Wow, talk about the ultimate in lawn substitutions! If you've been following the news lately, you've probably heard about Slow Food, "an international organization whose aim is to protect the pleasures of the table from homogenization of modern fast food and life."
This weekend, I visited San Francisco's recent contribution to the movement - the Victory Garden planted where sod used to be across from San Francisco's stunning Beaux Art City Hall.
The garden's construction is wonderfully appealing - circular beds created with straw filled bales allowed easy access for the many visitors to wander through. I loved the way the garden mixed edibles and flowers for apractical, yet visually appealing effect.
I also enjoyed several mini-theme gardens, including one showing California Coastal Native Scrub plants. Perhaps if I show this photo to the beach strawberry cheerfully colonizing my shade garden, it will finally be convinced it doesn't belong here and relocate to a new address on the coast.
The slow food movement is not completely without controversy, however. Following is an email from landscape designer Alma Hecht protesting the temporary nature of the Victory Garden.

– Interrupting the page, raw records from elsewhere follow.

Pyridoxal 5'-phosphate biosynthesis in Nesterenkonia sandarakina

Class: Cofactor biosynthesis. Proteins placed by automatic annotation (unreviewed entries).

Member: pyridoxal 5'-phosphate synthase (glutamine hydrolyzing) (EC 4.3.3.6). Genes: pdxS (BCL67_11274, A0A2T0YGR1), pdxS (HNR11_001533, A0A7Z0J3L6)
  aldehydo-D-ribose 5-phosphate + D-glyceraldehyde 3-phosphate + L-glutamine = pyridoxal 5'-phosphate + L-glutamate + phosphate + 3 H2O + H(+) [RHEA:31507]
Member: pyridoxal 5'-phosphate synthase (glutamine hydrolyzing) (EC 4.3.3.6); glutaminase (EC 3.5.1.2). Genes: pdxT (BCL67_11275, A0A2T0YGR8), pdxT (HNR11_001532, A0A7Z0E8G1)
  aldehydo-D-ribose 5-phosphate + D-glyceraldehyde 3-phosphate + L-glutamine = pyridoxal 5'-phosphate + L-glutamate + phosphate + 3 H2O + H(+) [RHEA:31507]
  L-glutamine + H2O = L-glutamate + NH4(+) [RHEA:15889]
Organism: Micromonospora palomenae. Proteins placed by automatic annotation (unreviewed entries).

Member: pyridoxal 5'-phosphate synthase (glutamine hydrolyzing) (EC 4.3.3.6). Genes: pdxS (FHX75_111939, A0A561WY38)
  aldehydo-D-ribose 5-phosphate + D-glyceraldehyde 3-phosphate + L-glutamine = pyridoxal 5'-phosphate + L-glutamate + phosphate + 3 H2O + H(+) [RHEA:31507]
Member: pyridoxal 5'-phosphate synthase (glutamine hydrolyzing) (EC 4.3.3.6); glutaminase (EC 3.5.1.2). Genes: pdxT (FHX75_111938, A0A561WY44)
  aldehydo-D-ribose 5-phosphate + D-glyceraldehyde 3-phosphate + L-glutamine = pyridoxal 5'-phosphate + L-glutamate + phosphate + 3 H2O + H(+) [RHEA:31507]
  L-glutamine + H2O = L-glutamate + NH4(+) [RHEA:15889]

Pathway: pyridoxal 5'-phosphate biosynthesis (cofactor biosynthesis) in Micromonospora palomenae.
Pyridoxal 5'-phosphate biosynthesis in Psychrobacillus soli

Class: Cofactor biosynthesis. Proteins placed by automatic annotation (unreviewed entries).

Member: pyridoxal 5'-phosphate synthase (glutamine hydrolyzing) (EC 4.3.3.6). Genes: pdxS (FG383_19810, A0A544SIX2)
  aldehydo-D-ribose 5-phosphate + D-glyceraldehyde 3-phosphate + L-glutamine = pyridoxal 5'-phosphate + L-glutamate + phosphate + 3 H2O + H(+) [RHEA:31507]
Member: pyridoxal 5'-phosphate synthase (glutamine hydrolyzing) (EC 4.3.3.6); glutaminase (EC 3.5.1.2). Genes: pdxT (FG383_19815, A0A544SIU6)
  aldehydo-D-ribose 5-phosphate + D-glyceraldehyde 3-phosphate + L-glutamine = pyridoxal 5'-phosphate + L-glutamate + phosphate + 3 H2O + H(+) [RHEA:31507]
  L-glutamine + H2O = L-glutamate + NH4(+) [RHEA:15889]
Pyridoxal 5'-phosphate biosynthesis in Streptomyces scabichelini

Class: Cofactor biosynthesis. Proteins placed by automatic annotation (unreviewed entries).

Member: pyridoxal 5'-phosphate synthase (glutamine hydrolyzing) (EC 4.3.3.6). Genes: pdxS (G5C60_29255, A0A6G4VC72)
  aldehydo-D-ribose 5-phosphate + D-glyceraldehyde 3-phosphate + L-glutamine = pyridoxal 5'-phosphate + L-glutamate + phosphate + 3 H2O + H(+) [RHEA:31507]
Member: pyridoxal 5'-phosphate synthase (glutamine hydrolyzing) (EC 4.3.3.6); glutaminase (EC 3.5.1.2). Genes: pdxT (G5C60_29250, A0A6G4VCL3)
  aldehydo-D-ribose 5-phosphate + D-glyceraldehyde 3-phosphate + L-glutamine = pyridoxal 5'-phosphate + L-glutamate + phosphate + 3 H2O + H(+) [RHEA:31507]
  L-glutamine + H2O = L-glutamate + NH4(+) [RHEA:15889]
Organism: Bullifex porci. Proteins placed by automatic annotation (unreviewed entries).

Member: pyridoxal 5'-phosphate synthase (glutamine hydrolyzing) (EC 4.3.3.6). Genes: pdxS (FYJ80_10460, A0A7X2PE45)
  aldehydo-D-ribose 5-phosphate + D-glyceraldehyde 3-phosphate + L-glutamine = pyridoxal 5'-phosphate + L-glutamate + phosphate + 3 H2O + H(+) [RHEA:31507]
Member: pyridoxal 5'-phosphate synthase (glutamine hydrolyzing) (EC 4.3.3.6); glutaminase (EC 3.5.1.2). Genes: pdxT (FYJ80_10465, A0A7X2PE50)
  aldehydo-D-ribose 5-phosphate + D-glyceraldehyde 3-phosphate + L-glutamine = pyridoxal 5'-phosphate + L-glutamate + phosphate + 3 H2O + H(+) [RHEA:31507]
  L-glutamine + H2O = L-glutamate + NH4(+) [RHEA:15889]

Pathway: pyridoxal 5'-phosphate biosynthesis (cofactor biosynthesis) in Bullifex porci.
Organism: Microbacterium paludicola. Proteins placed by automatic annotation (unreviewed entries).

Member: pyridoxal 5'-phosphate synthase (glutamine hydrolyzing) (EC 4.3.3.6). Genes: pdxS (E4U02_13250, A0A4Y9FRH0)
  aldehydo-D-ribose 5-phosphate + D-glyceraldehyde 3-phosphate + L-glutamine = pyridoxal 5'-phosphate + L-glutamate + phosphate + 3 H2O + H(+) [RHEA:31507]
Member: pyridoxal 5'-phosphate synthase (glutamine hydrolyzing) (EC 4.3.3.6); glutaminase (EC 3.5.1.2). Genes: pdxT (E4U02_13245, A0A4Y9FSG1)
  aldehydo-D-ribose 5-phosphate + D-glyceraldehyde 3-phosphate + L-glutamine = pyridoxal 5'-phosphate + L-glutamate + phosphate + 3 H2O + H(+) [RHEA:31507]
  L-glutamine + H2O = L-glutamate + NH4(+) [RHEA:15889]

Pathway: pyridoxal 5'-phosphate biosynthesis (cofactor biosynthesis) in Microbacterium paludicola.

"...are you aware that the Victory Garden in Civic Center is merely a two-month installation and that it is slated for destruction following the Slow Food Celebration? Only by remaining permanent can the garden be called a true Victory and not a Hypocrisy or Photo Opportunity garden. The energy to build the Victory Garden and disassemble it and re-sod the area is a shameful waste of resources, insult to the community, and negtion of the Slow Food Movement's intentions..."
Alma's point is well taken, but a different view is held by my fellow designer Shelley Somersett, an East Bay expert on edible gardens, who has been volunteering time in the Victory Garden. Shelley feels that any effort to educate the public and raise awareness around our need to embrace a healthy food system is a worthy one. As somone who generally has to be bonked over the head multiple times before embracing a new idea, I see her point as well.
So, I'm on the fence - what do you think?